== Task directions ==
Retrieve every line from the records in which the word "metabolism" occurs.
**** Input for this task ****
A KEGG organism pathway
Organism: Chitinophaga oryzae (Prokaryotes > Bacteria > Bacteroidota > Chitinophaga)

## Reactions
Acetyl-CoA <=> Acetoacetyl-CoA. 2 Acetyl-CoA <=> CoA + Acetoacetyl-CoA (R00238, EC 2.3.1.9). Catalysed by acetyl-CoA C-acetyltransferase: HF329_18485, HF329_32650.
(S)-3-Hydroxy-3-methylglutaryl-CoA => Acetoacetate + Acetyl-CoA. (S)-3-Hydroxy-3-methylglutaryl-CoA <=> Acetyl-CoA + Acetoacetate (R01360, EC 4.1.3.4). Catalysed by hydroxymethylglutaryl-CoA lyase: HF329_15145.
Succinate semialdehyde => Succinate. Succinate semialdehyde + NAD+ + H2O <=> Succinate + NADH + H+ (R00713, EC 1.2.1.16). Catalysed by succinate-semialdehyde dehydrogenase / glutarate-semialdehyde dehydrogenase: HF329_33425.
Succinate semialdehyde => Succinate. Succinate semialdehyde + NADP+ + H2O <=> Succinate + NADPH + H+ (R00714, EC 1.2.1.16, 1.2.1.79). Catalysed by succinate-semialdehyde dehydrogenase / glutarate-semialdehyde dehydrogenase: HF329_33425.
Acetoacetate <=> Acetoacetyl-CoA. Succinyl-CoA + Acetoacetate <=> Succinate + Acetoacetyl-CoA (R00410, EC 2.8.3.5). Catalysed by 3-oxoacid CoA-transferase subunit A: HF329_29975; 3-oxoacid CoA-transferase subunit B: HF329_29980.
Succinate <=> Fumarate. Quinone + Succinate <=> Hydroquinone + Fumarate (R02164, EC 1.3.5.1). Catalysed by succinate dehydrogenase flavoprotein subunit: HF329_19095, HF329_24800; succinate dehydrogenase iron-sulfur subunit: HF329_19090, HF329_24795; succinate dehydrogenase cytochrome b subunit: HF329_19100, HF329_24805.
Pyruvate => (S)-2-Acetolactate. (S)-2-Acetolactate + CO2 <=> 2 Pyruvate (R00226, EC 2.2.1.6). Catalysed by acetolactate synthase I/II/III large subunit: HF329_14155, ilvB (HF329_19315); acetolactate synthase I/III small subunit: ilvN (HF329_19310).
Pyruvate => Acetyl-CoA. 2 Reduced ferredoxin + Acetyl-CoA + CO2 + 2 H+ <=> 2 Oxidized ferredoxin + Pyruvate + CoA (R01196, EC 1.2.7.11). Catalysed by 2-oxoglutarate/2-oxoacid ferredoxin oxidoreductase subunit alpha: HF329_23105; 2-oxoglutarate/2-oxoacid ferredoxin oxidoreductase subunit beta: HF329_23890.
Crotonoyl-CoA <=> (S)-3-Hydroxybutanoyl-CoA. (S)-3-Hydroxybutanoyl-CoA <=> Crotonoyl-CoA + H2O (R03026, EC 4.2.1.150, 4.2.1.17). Catalysed by enoyl-CoA hydratase: HF329_16480; short-chain-enoyl-CoA hydratase: HF329_28000.
(S)-3-Hydroxybutanoyl-CoA <=> Acetoacetyl-CoA. (S)-3-Hydroxybutanoyl-CoA + NAD+ <=> Acetoacetyl-CoA + NADH + H+ (R01975, EC 1.1.1.35). Catalysed by 3-hydroxyacyl-CoA dehydrogenase: HF329_29565.
(S)-3-Hydroxybutanoyl-CoA <=> Acetoacetyl-CoA. (S)-3-Hydroxybutanoyl-CoA + NADP+ <=> Acetoacetyl-CoA + NADPH + H+ (R01976, EC 1.1.1.157). Catalysed by 3-hydroxybutyryl-CoA dehydrogenase: HF329_01730, HF329_18785, HF329_25595.
4-Hydroxybutanoic acid <=> 4-Hydroxybutyryl-CoA. 4-Hydroxybutanoic acid + Acetyl-CoA <=> 4-Hydroxybutyryl-CoA + Acetate (R05336, EC 2.8.3.-). Catalysed by 4-hydroxybutyrate CoA-transferase: HF329_24510.
Succinyl-CoA <=> Succinate. Succinyl-CoA + Acetate <=> Acetyl-CoA + Succinate (R10343, EC 2.8.3.18). Catalysed by succinyl-CoA:acetate CoA-transferase: HF329_03060.

Name of this pathway: Butanoate metabolism - Chitinophaga oryzae
KEGG pathway coy00650
Class: Metabolism > Carbohydrate metabolism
****
== Output ==
Name of this pathway: Butanoate metabolism - Chitinophaga oryzae
Class: Metabolism > Carbohydrate metabolism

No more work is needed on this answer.